For most small and mid-market businesses, quarterly is a reasonable baseline; finance-heavy or regulated environments often benefit from monthly cadence with role-specific scenarios. The goal is repetition without fatigue: short, realistic, and consistent. Annual training tends to fade — NIST's updated awareness-program guidance emphasizes continuous improvement over one-time information dumps. Source: NIST SP 800-50 Rev. 1.
What's a healthy click rate, and is it the right metric?
Click rate is one signal, not the scoreboard. A program optimizing only for click rate tends to get harder simulations until it produces a number leadership likes. We track reporting rate, time to first report, repeat risk, and which workflows still allow bad email through — because those metrics describe whether the business can respond, not just whether employees noticed. We share benchmarks transparently from sources like Verizon's DBIR and the KnowBe4 Phishing Benchmark Report rather than quoting an industry-average number out of context.
Does HIPAA require security awareness training?
Yes. The HIPAA Security Rule at 45 CFR 164.308(a)(5)(i) requires covered entities and business associates to implement a security awareness and training program for all workforce members, including management. Specific implementation specifications cover security reminders, protection from malicious software, login monitoring, and password management. We package training completion records, simulation results, and program documentation as evidence of that requirement. Source: HHS Security Rule, 45 CFR 164.308.
What about training fatigue?
Training fatigue is real and we plan for it. The fix is shorter lessons, not less frequent ones — five useful minutes beats a forgotten hour. We also vary the format: story-driven micro-lessons, short reminders tied to current events, and simulations that match how your business operates. If people are tired of training, we shorten the lesson before reducing the cadence.
Do you write the training content yourselves?

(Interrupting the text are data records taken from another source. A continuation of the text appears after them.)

One subsystem of KBase model GCF_000006765.1, a genome-scale metabolic model of Pseudomonas aeruginosa PAO1: 44 reactions and 92 genes.
The model file names no subsystems; reactions are grouped by the subsystem or pathway that their identifiers have in BiGG, VMH, KEGG or MetaCyc.

1. Urea transport via facilitate diffusion
   Urea [extracellular space] <-> Urea [cytosol]
   Genes: PA1497 or PA3362

2. Cob(1)alamin transport via ABC system, EC 3.6.3.33
   H2O [cytosol] + ATP [cytosol] + Cbl [extracellular space] -> ADP [cytosol] + Phosphate [cytosol] + H+ [cytosol] + Cbl [cytosol]
   Genes: PA0434 and PA1271 and PA4045

3. Lysine/Cadaverine antiporter
   L-Lysine [extracellular space] + H+ [extracellular space] + Cadaverine [cytosol] <-> L-Lysine [cytosol] + H+ [cytosol] + Cadaverine [extracellular space]
   Genes: PA1819

4. D-glucosamine transport via PEP:Pyr PTS
   Phosphoenolpyruvate [cytosol] + GLUM [extracellular space] <-> Pyruvate [cytosol] + D-Glucosamine phosphate [cytosol]
   Genes: PA3760 and fruI

5. D-fructose transport via PEP:Pyr PTS
   Phosphoenolpyruvate [cytosol] + D-Fructose [extracellular space] <-> Pyruvate [cytosol] + D-fructose-1-phosphate [cytosol]
   Genes: fruA and PA3760 and fruI

6. mannitol transport via PEP:Pyr PTS
   Phosphoenolpyruvate [cytosol] + D-Mannitol [extracellular space] <-> Pyruvate [cytosol] + D-mannitol-1-phosphate [cytosol]
   Genes: PA3760 and fruI

7. maltose transport via PEP:Pyr PTS
   Phosphoenolpyruvate [cytosol] + Maltose [extracellular space] <-> Pyruvate [cytosol] + maltose-6-phosphate [cytosol]
   Genes: PA3760 and fruI

8. sucrose transport via PEP:Pyr PTS
   Phosphoenolpyruvate [cytosol] + Sucrose [extracellular space] <-> Pyruvate [cytosol] + 6-Phosphosucrose [cytosol]
   Genes: fruI and PA3760

9. Galactitol transport via PEP:Pyr PTS
   Phosphoenolpyruvate [cytosol] + Dulcose [extracellular space] <-> Pyruvate [cytosol] + Galactitol 1-phosphate [cytosol]
   Genes: fruI and PA3760

10. N-Acetyl-D-glucosamine transport via PEP:Pyr PTS
   Phosphoenolpyruvate [cytosol] + N-Acetyl-D-glucosamine [extracellular space] <-> Pyruvate [cytosol] + N-Acetyl-D-glucosamine 6-phosphate [cytosol]
   Genes: PA3761 and PA3760 and fruI

11. arbutin transport via PEP:Pyr PTS
   Phosphoenolpyruvate [cytosol] + Ursin [extracellular space] <-> Pyruvate [cytosol] + Arbutin-6P [cytosol]
   Genes: PA3760 and fruI

12. D-sorbitol transport via PEP:Pyr PTS
   Phosphoenolpyruvate [cytosol] + Sorbitol [extracellular space] <-> Pyruvate [cytosol] + Sorbitol 6-phosphate [cytosol]
   Genes: fruI and PA3760

13. D-mannose transport via PEP:Pyr PTS
   Phosphoenolpyruvate [cytosol] + D-Mannose [extracellular space] <-> Pyruvate [cytosol] + D-mannose-6-phosphate [cytosol]
   Genes: PA3760 and fruI

14. D-glucose transport via PEP:Pyr PTS
   D-Glucose [extracellular space] + Phosphoenolpyruvate [cytosol] <-> Pyruvate [cytosol] + D-glucose-6-phosphate [cytosol]
   Genes: PA3760 or (fruI and PA3760)

15. trehalose transport via PEP:Pyr PTS
   Phosphoenolpyruvate [cytosol] + TRHL [extracellular space] <-> Pyruvate [cytosol] + Trehalose 6-phosphate [cytosol]
   Genes: PA3760 and fruI

16. Na+/glutamate symport
   L-Glutamate [extracellular space] + Na+ [extracellular space] <-> L-Glutamate [cytosol] + Na+ [cytosol]
   Genes: gltS

17. nonpolar-amino-acid-transporting ATPase, EC 3.6.3.22
   H2O [cytosol] + ATP [cytosol] + L-Leucine [extracellular space] -> ADP [cytosol] + Phosphate [cytosol] + H+ [cytosol] + L-Leucine [cytosol]
   Genes: (braG and PA4909) or PA4913 or (braE and PA4911) or (PA4910 and braF) or (PA4912 and braD) or braC

18. arginine/ornithine antiporter
   L-Arginine [extracellular space] + Ornithine [cytosol] <-> L-Arginine [cytosol] + Ornithine [extracellular space]
   Genes: arcD

19. nonpolar-amino-acid-transporting ATPase, EC 3.6.3.22
   H2O [cytosol] + ATP [cytosol] + L-Methionine [extracellular space] -> ADP [cytosol] + Phosphate [cytosol] + L-Methionine [cytosol] + H+ [cytosol]
   Genes: PA2351 and PA5504 and PA5505 and PA2349 and PA3931

20. succinate transport via proton symport (2 H)
   Succinate [extracellular space] + 2 H+ [extracellular space] <-> Succinate [cytosol] + 2 H+ [cytosol]
   Genes: dctA

21. ATP phosphohydrolase (polar-amino-acid-importing), EC 3.6.3.21
   H2O [cytosol] + ATP [cytosol] + L-Histidine [extracellular space] -> ADP [cytosol] + Phosphate [cytosol] + H+ [cytosol] + L-Histidine [cytosol]
   Genes: hisJ or hisQ or hisP or (aotM and hisM)

22. ethanesulfonate transport via ABC system
   H2O [cytosol] + ATP [cytosol] + ethanesulfonate [extracellular space] -> ADP [cytosol] + Phosphate [cytosol] + H+ [cytosol] + ethanesulfonate [cytosol]
   Genes: PA2594 and PA0185 and PA3445 and PA2599 and PA0186 and PA2595 and PA3442 and PA0184 and PA3448 and PA3449 and PA3443 and PA2596 and PA3447

23. ATP phosphohydrolase (taurine-importing), EC 3.6.3.36, 3.A.1.17.-
   H2O [cytosol] + ATP [cytosol] + Taurine [extracellular space] -> ADP [cytosol] + Phosphate [cytosol] + H+ [cytosol] + Taurine [cytosol]
   Genes: (PA2594 and PA0185 and PA3445 and PA2599 and PA0186 and PA2595 and PA3442 and PA3447 and PA3448 and PA3449 and PA3443 and PA2596 and PA0184) or PA3513 or (PA2308 and PA3937) or (PA2309 and PA3938) or (PA3936 and PA2307)

24. spermidine transport via ABC system, EC 3.6.3.31
   H2O [cytosol] + ATP [cytosol] + Spermidine [extracellular space] -> ADP [cytosol] + Phosphate [cytosol] + H+ [cytosol] + Spermidine [cytosol]
   Genes: spuF and potC and potB and PA0606 and PA0206 and PA0323 and PA0604 and PA0205 and spuG and PA0203 and spuH and PA0602 and PA0326 and PA0204 and PA0222 and PA0325 and PA0324 and PA0605 and potA and potD and PA0603

25. D-methionine transport via ABC system, EC 7.4.2.j
   H2O [cytosol] + ATP [cytosol] + D-Methionine [extracellular space] -> ADP [cytosol] + Phosphate [cytosol] + H+ [cytosol] + D-Methionine [cytosol]
   Genes: PA2351 and PA5504 and PA5505 and PA2349 and PA3931

26. putrescine transport via ABC system, EC 3.6.3.31
   H2O [cytosol] + ATP [cytosol] + Putrescine [extracellular space] -> ADP [cytosol] + Phosphate [cytosol] + H+ [cytosol] + Putrescine [cytosol]
   Genes: spuF and potC and potB and PA0606 and PA0206 and PA0323 and PA0604 and PA0205 and spuG and PA0203 and spuH and PA0602 and PA0222 and PA0326 and PA0204 and PA0325 and PA0324 and PA0605 and potA and potD and PA0603

27. Fumarate transport via proton symport (2 H)
   2 H+ [extracellular space] + Fumarate [extracellular space] <-> 2 H+ [cytosol] + Fumarate [cytosol]
   Genes: dctA

28. ATP phosphohydrolase (polar-amino-acid-importing), EC 3.6.3.21
   H2O [cytosol] + ATP [cytosol] + L-Aspartate [extracellular space] -> ADP [cytosol] + Phosphate [cytosol] + L-Aspartate [cytosol] + H+ [cytosol]
   Genes: PA1341 and PA1340 and PA1342 and PA3858 and PA5082 and PA1339

29. Aspartate transport via proton symport (2 H)
   L-Aspartate [extracellular space] + 2 H+ [extracellular space] <-> L-Aspartate [cytosol] + 2 H+ [cytosol]
   Genes: dctA

30. acetoacetate transport via proton symport
   H+ [extracellular space] + Acetoacetate [extracellular space] <-> H+ [cytosol] + Acetoacetate [cytosol]
   Genes: PA2002

31. Butyrate transport via proton symport, reversible
   H+ [extracellular space] + Butyrate [extracellular space] <-> H+ [cytosol] + Butyrate [cytosol]
   Genes: PA2002

32. ATP phosphohydrolase (polar-amino-acid-importing), EC 3.6.3.21
   H2O [cytosol] + ATP [cytosol] + L-Glutamate [extracellular space] -> ADP [cytosol] + Phosphate [cytosol] + L-Glutamate [cytosol] + H+ [cytosol]
   Genes: PA1341 and PA1340 and PA1342 and PA3858 and PA5082 and PA1339

33. Isethionate transport via ABC system
   H2O [cytosol] + ATP [cytosol] + Isethionate [extracellular space] -> ADP [cytosol] + Phosphate [cytosol] + H+ [cytosol] + Isethionate [cytosol]
   Genes: PA2594 and PA0184 and PA2599 and PA0186 and PA2595 and PA3442 and PA3445 and PA3449 and PA3448 and PA0185 and PA3443 and PA2596 and PA3447

34. butanesulfonate transport via ABC system
   H2O [cytosol] + ATP [cytosol] + butanesulfonate [extracellular space] -> ADP [cytosol] + Phosphate [cytosol] + H+ [cytosol] + butanesulfonate [cytosol]
   Genes: PA2594 and PA0185 and PA3445 and PA2599 and PA0186 and PA2595 and PA3442 and PA0184 and PA3448 and PA3449 and PA3443 and PA2596 and PA3447

35. Glycine betaine transport via ABC system, EC 3.A.1.12.-
   H2O [cytosol] + ATP [cytosol] + BET [extracellular space] -> ADP [cytosol] + Phosphate [cytosol] + H+ [cytosol] + BET [cytosol]
   Genes: (PA3891 and PA5094) or (PA0030 and PA5378 and PA5388)

36. Malate transport via proton symport (2 H)
   2 H+ [extracellular space] + L-Malate [extracellular space] <-> 2 H+ [cytosol] + L-Malate [cytosol]
   Genes: dctA

37. nonpolar-amino-acid-transporting ATPase, EC 3.6.3.22
   H2O [cytosol] + ATP [cytosol] + L-Proline [extracellular space] -> ADP [cytosol] + Phosphate [cytosol] + H+ [cytosol] + L-Proline [cytosol]
   Genes: (PA3891 and PA5094) or (PA0030 and PA5388 and PA5378)

38. manganese transport in via proton symport, EC 2.A.55.-.-
   Mn2+ [extracellular space] + H+ [extracellular space] -> Mn2+ [cytosol] + H+ [cytosol]
   Genes: PA4334 and PA0809

39. ATP phosphohydrolase (polar-amino-acid-importing), EC 3.6.3.21, 3.A.1.3.-
   H2O [cytosol] + ATP [cytosol] + L-Arginine [extracellular space] -> ADP [cytosol] + Phosphate [cytosol] + L-Arginine [cytosol] + H+ [cytosol]
   Genes: PA5154

40. monosaccharide-transporting ATPase, EC 3.6.3.17
   H2O [cytosol] + ATP [cytosol] + D-Ribose [extracellular space] -> ADP [cytosol] + Phosphate [cytosol] + H+ [cytosol] + D-Ribose [cytosol]
   Genes: rbsC and rbsB and rbsA

41. sulfoacetate transport via ABC system
   H2O [cytosol] + ATP [cytosol] + Sulfoacetate [extracellular space] -> ADP [cytosol] + Phosphate [cytosol] + H+ [cytosol] + Sulfoacetate [cytosol]
   Genes: PA2594 and PA3445 and PA2599 and PA0186 and PA2595 and PA3442 and PA3447 and PA3449 and PA3448 and PA0185 and PA3443 and PA2596 and PA0184

42. nonpolar-amino-acid-transporting ATPase, EC 3.6.3.22
   H2O [cytosol] + ATP [cytosol] + L-Isoleucine [extracellular space] -> ADP [cytosol] + Phosphate [cytosol] + H+ [cytosol] + L-Isoleucine [cytosol]
   Genes: (braG and PA4909) or PA4913 or (braE and PA4911) or (PA4910 and braF) or (PA4912 and braD)

43. methanesulfonate transport via ABC system
   H2O [cytosol] + ATP [cytosol] + methanesulfonate [extracellular space] -> ADP [cytosol] + Phosphate [cytosol] + H+ [cytosol] + methanesulfonate [cytosol]
   Genes: PA2594 and PA3445 and PA2599 and PA0186 and PA2595 and PA0184 and PA3442 and PA3447 and PA3448 and PA0185 and PA3443 and PA2596 and PA3449

44. nonpolar-amino-acid-transporting ATPase, EC 3.6.3.22
   H2O [cytosol] + ATP [cytosol] + L-Valine [extracellular space] -> ADP [cytosol] + Phosphate [cytosol] + H+ [cytosol] + L-Valine [cytosol]
   Genes: (braG and PA4909) or PA4913 or (braE and PA4911) or (PA4910 and braF) or (PA4912 and braD)

Subsystem: Transport, Inner Membrane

No, and we are clear about that. Our default platform is Huntress Managed Security Awareness Training — story-driven 5-minute micro-lessons, realistic phishing simulations, and a one-click report-phishing workflow that ties back to the same 24/7 SOC that runs your ITDR. We can also deploy KnowBe4 or Hoxhunt where existing licensing or specific content requirements call for it. The Obsidian Ridge value is program design, content selection, simulation cadence, reporting analysis, the leadership debrief, and audit-evidence packaging. The training videos and base templates come from the underlying platform; we make the program work.
How is this different from buying Huntress SAT or KnowBe4 ourselves?
Huntress Managed SAT, KnowBe4, and Hoxhunt are all good platforms. The gap most teams hit is operational: who reviews reported phish, who decides the simulation calendar, who interprets the report each month, who debriefs with leadership, and who packages evidence for the audit. Buying the platform solves the content problem and leaves the program problem. Managed SAT runs the program.
Can you produce audit evidence for SOC 2, HIPAA, or PCI DSS?
Yes. SOC 2 CC1.4 expects evidence that the organization develops and retains competent personnel and that awareness training is delivered and tracked. PCI DSS 4.0 section 12.6 requires a formal security awareness program with annual training and acknowledgement. HIPAA requires the program at 164.308(a)(5). We package completion logs, simulation summaries, policy attestations, and program narrative in the form each framework's reviewers actually expect.